Segment Open
Organism: Homo sapiens
Source: scConnect, family

Members (12):
- ABCA1, ABCA10, ABCA12, ABCA13, ABCA2, ABCA3, ABCA4, ABCA5, ABCA6, ABCA7, ABCA8, ABCA9

Category: ABCA subfamily
- CycA-Cdk2 inhibits (-) BRCA2 by phosphorylation [PMID 15800615]
- DNA2 activates (+) Damage processing [PMID 18805091, 19444312]
- EME1 activates (+) Damage processing. EME1 and MUS81 (MIM 606591) form an endonuclease complex that cleaves branched DNA structures, especially those arising during stalled DNA replication [PMID 18772547]
- FOXM1 activates (+) BRCA2 by transcription regulation [PMID 17101782]
- HSF1 activates (+) DNA-PK by physical interaction [PMID 12919958]
- HTATIP(KAT5)-UBE2N(UBC13) activates (+) H2AX by acetylation [PMID 17709392]
- Ionising Radiation activates (+) Double Strand Break [PMID 17963495]
- Double Strand Break activates (+) Ku heterodimer (Ku-70-ku-80) XRCC6-XRCC5 by physical interaction [PMID 17963495]
- Double Strand Break activates (+) Single Stranded DNA by indirect [PMID 17312392]
- Double Strand Break activates (+) PARP1 by physical interaction [PMID 11536292, 18025084]
- Double Strand Break activates (+) H2AX by transcription regulation [PMID 16288057]
- Ku heterodimer (Ku-70-ku-80) XRCC6-XRCC5 activates (+) WRN by physical interaction [PMID 12177300, 12919958]
- Ku heterodimer (Ku-70-ku-80) XRCC6-XRCC5 activates (+) XRCC4 by physical interaction [PMID 17124166]
- Ku heterodimer (Ku-70-ku-80) XRCC6-XRCC5 activates (+) PRKDC by physical interaction [PMID 17963495]
- WRN activates (+) DNA Polymerase delta tetramer [nucleoplasm] by physical interaction [PMID 10781066]
- WRN activates (+) RAD52 by physical interaction [PMID 12919958]
- XRCC4 activates (+) PNKP [PMID 12032095]
- PNKP activates (+) Damage processing by transcription regulation [PMID 16822724]
- Single Stranded DNA activates (+) RAD52 by physical interaction [PMID 11454867]
- PARP1 activates (+) MRE11 by physical interaction [PMID 18025084]
- PARP1 activates (+) ATM by phosphorylation [PMID 17459151, 18025084]
- LIG3 activates (+) Damage processing by transcription regulation [PMID 18250087]
- LIG4 activates (+) Damage processing by transcription regulation [PMID 16822724]
- PALB2 activates (+) BRCA2 by physical interaction [PMID 17200668]
- PML activates (+) TOPBP1 by physical interaction [PMID 12919958]
- POLL activates (+) Damage processing [PMID 15964833]
- POLM activates (+) Damage processing [PMID 16822724]
- PRMT1 activates (+) MRE11 by methylation [PMID 15741314]
- SEM1 activates (+) BRCA2 by physical interaction [PMID 16205630]
- SWI/SNF activates (+) TP53 [PMID 11950834]
- UBE2D3 activates (+) BRCA1 by physical interaction [PMID 18369654]
- XRCC5 activates (+) PRKDC by physical interaction [PMID 18285803]
- single stranded DNA activates (+) RAD17 by physical interaction [PMID 18082599]
- KAT5 activates (+) PRKDC by acetylation [PMID 16603769]
- KAT5 activates (+) H3C13 by acetylation [PMID 10096020]
- KAT5 activates (+) H3C15 by acetylation [PMID 10096020]
- KAT5 activates (+) H3-3B by acetylation [PMID 10096020]
- KAT5 activates (+) H3-3A by acetylation [PMID 10096020]
- KAT5 activates (+) H3C12 by acetylation [PMID 10096020]
- KAT5 activates (+) H3C11 by acetylation [PMID 10096020]
- KAT5 activates (+) H3C10 by acetylation [PMID 10096020]
- KAT5 activates (+) H3C8 by acetylation [PMID 10096020]
- KAT5 activates (+) H3C7 by acetylation [PMID 10096020]
- KAT5 activates (+) H3C6 by acetylation [PMID 10096020]
- KAT5 activates (+) H2AC7 by acetylation [PMID 10096020]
Segment Closed
EXERCISE: Your answer must be the line holding "- UBE2D3 activates" plus every later line to the end of the records, copied exactly.

ANSWER TO THE PROBLEM:
- UBE2D3 activates (+) BRCA1 by physical interaction [PMID 18369654]
- XRCC5 activates (+) PRKDC by physical interaction [PMID 18285803]
- single stranded DNA activates (+) RAD17 by physical interaction [PMID 18082599]
- KAT5 activates (+) PRKDC by acetylation [PMID 16603769]
- KAT5 activates (+) H3C13 by acetylation [PMID 10096020]
- KAT5 activates (+) H3C15 by acetylation [PMID 10096020]
- KAT5 activates (+) H3-3B by acetylation [PMID 10096020]
- KAT5 activates (+) H3-3A by acetylation [PMID 10096020]
- KAT5 activates (+) H3C12 by acetylation [PMID 10096020]
- KAT5 activates (+) H3C11 by acetylation [PMID 10096020]
- KAT5 activates (+) H3C10 by acetylation [PMID 10096020]
- KAT5 activates (+) H3C8 by acetylation [PMID 10096020]
- KAT5 activates (+) H3C7 by acetylation [PMID 10096020]
- KAT5 activates (+) H3C6 by acetylation [PMID 10096020]
- KAT5 activates (+) H2AC7 by acetylation [PMID 10096020]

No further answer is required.